Endoderm differentiation
Organism: Mus musculus. WikiPathways WP2853.
This pathway was inferred from Homo sapiens pathway WP2853.gpml (WP2853_r141621) with a 95.0% conversion rate.
Classified as: regulatory pathway

Model depicting endoderm specification based on the literature and highly enriched gene expression profiles via comparison across dozens of independent induced and embryonic pluripotent stem cell lines, following differentiation to multiple lineages (ectoderm, mesoderm, endoderm, embryoid body). The underlying genomic data can be obtained from 
www.synapse.org.

Proteins on this pathway have targeted assays available via the CPTAC Assay Portal.

How the pathway is wired (the order is not curated; it follows the arrows of the diagram):
1. Nog is linked to Bmp7
2. Bmp7 -> Bmpr1a
3. Bmpr1a -> Ctnnb1
4. Ctnnb1 is linked to Notch1
5. Ctnnb1 is linked to Cdc73
6. Notch1 is linked to Ctnnb1
7. Cdc73 is linked to Leo1
8. Leo1 is linked to Ctnnb1
9. Leo1 is linked to Cdc73
10. Leo1 is linked to Rtf1
11. Rtf1 is linked to Stat1
12. Rtf1 is linked to Paf1
13. Rtf1 is linked to Cdc73
14. Rtf1 is linked to Ctr9
15. Stat1 is linked to Ext1
16. Paf1 is linked to Cdc73
17. Paf1 is linked to Leo1
18. Paf1 is linked to Rtf1
19. Ctr9 is linked to Paf1
20. Ctr9 is linked to Cdc73
21. Ctr9 is linked to Rtf1
22. Cer1 is linked to Wnt8a
23. Tgfb1 is linked to Smad3
24. Tgfb1 is linked to Smad2
25. Tgfb1 -> Smad4
26. Tgfb1 -> Pthlh
27. Smad3 is linked to Notch1
28. Smad3 is linked to Rab38
29. Smad3 is linked to Dab2
30. Smad3 -| Apc
31. Smad3 is linked to Epb41l5
32. Smad3 is linked to Smad2
33. Smad3 is linked to Smad4
34. Smad3 is linked to Ctnnb1
35. Smad3 is linked to Foxh1
36. Smad3 is linked to Bptf
37. Rab38 is linked to Smad2
38. Rab38 is linked to Smad4
39. Smad2 drives transcription or translation of Nodal
40. Smad2 is linked to Dab2
41. Smad2 is linked to Epb41l5
42. Smad2 is linked to Smad4
43. Smad2 is linked to Ctnnb1
44. Smad2 is linked to Foxh1
45. Smad2 is linked to Bptf
46. Smad2 drives transcription or translation of Nanog
47. Nodal -> Smad2
48. Smad4 -| Apc
49. Smad4 is linked to Smad3
50. Smad4 is linked to Ctnnb1
51. Smad4 is linked to Stat1
52. Smad4 is linked to Gata6
53. Smad4 is linked to Gata4
54. Apc is linked to Smad2
55. Apc is linked to Ctnnb1
56. Gata6 is linked to Nkx2-1
57. Gata6 is linked to Gata4
58. Nkx2-1 is linked to Mixl1
59. Gata4 is linked to Smad3
60. Gata4 is linked to Smad2
61. Gata4 is linked to Smad4
62. Foxh1 drives transcription or translation of Nodal
63. Foxh1 is linked to Smad4
64. Foxh1 drives transcription or translation of Bptf
65. Nanog drives transcription or translation of Nodal
66. Nanog is linked to Gdf3
67. Nanog drives transcription or translation of Eomes
68. Nanog is linked to Bptf
69. Nanog drives transcription or translation of Pou5f1
70. Nanog is linked to Cdc73
71. Nanog is linked to Hoxa1
72. Pou5f1 is linked to Lamc1
73. Pou5f1 is linked to Ctnnb1
74. Pou5f1 is linked to Bptf
75. Pou5f1 is linked to Paf1
76. Pou5f1 is linked to Sox2
77. Pou5f1 drives transcription or translation of Nanog
78. Pou5f1 is linked to Cdc73
79. Pou5f1 is linked to Leo1
80. Pou5f1 is linked to Otx2
81. Sox2 drives transcription or translation of Dkk1
82. Sox2 drives transcription or translation of Notch1
83. Sox2 is linked to Ctnnb1
84. Sox2 drives transcription or translation of Nkx2-1
85. Sox2 is linked to Paf1
86. Sox2 drives transcription or translation of Nanog
87. Sox2 is linked to Pou5f1
88. Sox2 is linked to Cdc73
89. Sox2 is linked to Leo1
90. Sox2 drives transcription or translation of Pthlh
91. Sox2 is linked to Ctr9
92. Sox2 drives transcription or translation of Onecut1
93. Onecut1 drives transcription or translation of Foxa2
94. Onecut1 is linked to Nr3c1
95. Onecut1 -> Hnf1b
96. Foxa2 drives transcription or translation of Sox2
97. Foxa2 drives transcription or translation of HHEX
98. Foxa2 drives transcription or translation of Siah2
99. Otx2 is linked to Mixl1
100. Otx2 is linked to Foxa2
101. Otx2 is linked to Lhx1
102. Lhx1 is linked to Foxa2
103. Hoxa1 is linked to Pax9
104. Pax9 is linked to Tbx21
105. Sfrp1 is linked to Wnt8a
106. Wnt3 -> Dkk1 (PMID 18403408)
107. MIR653 -| MIR653 Targets (Induced in Stem Cells) (Plch1, Wdfy2, Sesn1, Ddah1, Pbx1, Parp8, Hprt (Hprt1), Tcf4, Acaca, Trerf1)
108. MIR653 -| MIR653 Targets (Induced in Ectoderm) (Wdfy2, Parp8, Rgs10, Cul4b, Sesn1, SCHIP1, Plch1, Trim12c, Cep250, Pbx1, Slc2a12, Emsy, Atp8b2, Hprt (Hprt1), Vav3, Tcf4)
109. MIR373 -| MIR373 Targets (Induced in Stem Cells) (Rarg, Grhl2, Ascc3, Nabp2, Zfp462, Mbtd1, Tox, Trerf1)
110. MIR373 -| Tox3
111. Map2k3 is linked to Smad3
112. Map2k3 is linked to Smad2
113. Map2k3 is linked to Smad4
114. Mir375 -| MIR375 Targets (Induced in Stem Cells) (Ubr5, Sox21, C1qbp, Zic3, Trim71, Dnmt3b, Wdhd1, Jarid2, Ctbp2, Mtf2, Zic5, Aebp2, Ncapg2, Zfp281, Grhl2, Tet1)
115. Mir375 -| MIR375 Targets (Induced in Ectoderm) (Elk4, Dip2a, Pias1, Crtc1, Ahdc1, Pbx3, Nlk, Bcorl1, Zfhx4)
116. MIR132 -| MIR132 Targets (Induced in Stem Cells) (Sfmbt1, Mbtd1, Lrpprc, Taf4b, Taf5, Foxo1, Foxn3, Wwc1, Aebp2, Sp4, Rarg)
117. MIR132 -| MIR132 Targets (Induced in Ectoderm) (Btaf1, Zfhx4, Pax3, Zbtb17)
118. MIR141 -| MIR141 Targets (Induced in Stem Cells) (Cdyl, Nme1, Rfx7, Rarg, Foxn3, Naa15, Mbtd1, Ctbp2, Cebpz, Wwc1, Pbx1, Kdm4a, Sp4, Tcf7l1, Zfp462, Mad2l2, Aebp2, Ascc3, TCEAL2, Gli2)
119. Prdm14 is linked to Wnt8a
120. Hoxc11 is linked to Smad3
121. Hoxc11 is linked to Tbx21
122. Cand1 is linked to Tnrc6c
123. Tnrc6c is linked to Pabpc1
124. Sox7 is required for Gata6 (dashed line)
125. Sox7 is required for Gata4 (dashed line)
126. Foxa1 is linked to Dusp4
127. Dusp4 is linked to App
128. Elavl1 is linked to Dusp5
129. Ezh2 is linked to Ctnnb1
130. Ezh2 drives transcription or translation of Onecut1
131. Ezh2 drives transcription or translation of Dusp2
132. Jarid2 is linked to Gata4
133. Jarid2 drives transcription or translation of Sox17
134. Sox17 -| Lef1
135. Sox17 -| Tcf7

Members (144): Stat1, Nanog, Cdyl, Sfmbt1, Ubr5, Sox21, C1qbp, Btaf1, Zic3, Pthlh, Epb41l5, Lamc1, Prdm14, Smad3, Nme1, Rtf1, Rfx7, Tgfb1, Nodal, Rarg, Bptf, Trim71, Sox17, Foxn3, Gata4, Mbtd1, Hnf1b, Naa15, Pax9, Lrpprc, Leo1, Otx2, Ctbp2, Cebpz, Dab2, Wwc1, Dnmt3b, Sfrp1, Gdf3, Wdhd1, Pbx1, Kdm4a, Notch1, Sp4, Hoxa1, Ext1, Paf1, Jarid2, Pabpc1, Eomes, Pou5f1, Onecut1, Tcf7l1, Foxa1, Nkx2-1, Ctnnb1, Tcf7, Mixl1, Zfp462, Ctr9, Taf4b, Dusp5, Smad4, Zfhx4, Taf5, Wnt8a, Elavl1, Mad2l2, Cer1, Foxa2, Foxo1, Mtf2, Dkk1, Zic5, Pax3, App, Aebp2, Tnrc6c, Bmpr1a, Tbx21, Smad2, Ncapg2, Cand1, Bmp7, Sox2, Ascc3, Nog, Zbtb17, Dusp4, Cdc73, Zfp281, Lef1, Hoxc11, Grhl2, Hhex, Gata6, Tet1, Gli2, Lhx1, Mir653, Elk4, Dip2a, Pias1, Crtc1, Ahdc1, Pbx3, Nlk, Bcorl1, Plch1, Wdfy2, Parp8, Sesn1, Rgs10, Cul4b, Ddah1, Nabp2, Elp4, Schip1, Trim12c, Cep250, Phf6, Hprt1, Tcf4, Tox3, Slc2a12, Acaca, Emsy, Tox, Trerf1, Atp8b2, Vav3, Mir375, Mir141, Mir132, Nr3c1, Dusp2, Ezh2, Foxh1, Siah2, Rab38, Apc, Sox7, Map2k3, Wnt3

Diagram labels: Nucleus
Literature for components:
- Dusp2: PMID 23592794
- Foxh1: PMID 21741376
- Siah2: PMID 24823357
- Apc: PMID 20805471
- Sox7: PMID 15542856
- Map2k3: PMID 22960178
References:
- Kim et al. (2011) Chromatin and transcriptional signatures for Nodal signaling during endoderm formation in hESCs Developmental Biology. PMID 21741376
- Putzke et al. (2010) Repression of Wnt signaling by a Fer-type nonreceptor tyrosine kinase. Proc Natl Acad Sci USA. PMID 20805471
- Kang et al. (2014) Siah ubiquitin ligases modulate nodal signaling during zebrafish embryonic development. Molecules and Cells. PMID 24823357
- Chappell et al. (2013) MYC/MAX control ERK signaling and pluripotency by regulation of dual-specificity phosphatases 2 and 7 Genes Dev. PMID 23592794
- Sui et al. (2012) FGF signaling via MAPK is required early and improves Activin A-induced definitive endoderm formation from human embryonic stem cells. Biochem Biophys Res Commun.. PMID 22960178
- Lewis SL et al. (2008) Dkk1 and Wnt3 interact to control head morphogenesis in the mouse. Development. PMID 18403408
- Tsuneyoshi et al. (2012) The SMAD2/3 corepressor SNON maintains pluripotency through selective repression of mesendodermal genes in human ES cells. Genes Dev.. PMID 23154981
- Bourillot et al. (2009) Novel STAT3 target genes exert distinct roles in the inhibition of mesoderm and endoderm differentiation in cooperation with Nanog. Stem Cells. PMID 19544440
- Futaki et al. (2004) Sox7 plays crucial roles in parietal endoderm differentiation in F9 embryonal carcinoma cells through regulating Gata-4 and Gata-6 expression. Mol Cell Biol.. PMID 15542856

→ **Required action**:
The answer should be the first line of the material and every line after it through the line containing "www.synapse.org.", exactly as written, and nothing else.

→ **Answer box**:
Endoderm differentiation
Organism: Mus musculus. WikiPathways WP2853.
This pathway was inferred from Homo sapiens pathway WP2853.gpml (WP2853_r141621) with a 95.0% conversion rate.
Classified as: regulatory pathway

Model depicting endoderm specification based on the literature and highly enriched gene expression profiles via comparison across dozens of independent induced and embryonic pluripotent stem cell lines, following differentiation to multiple lineages (ectoderm, mesoderm, endoderm, embryoid body). The underlying genomic data can be obtained from 
www.synapse.org.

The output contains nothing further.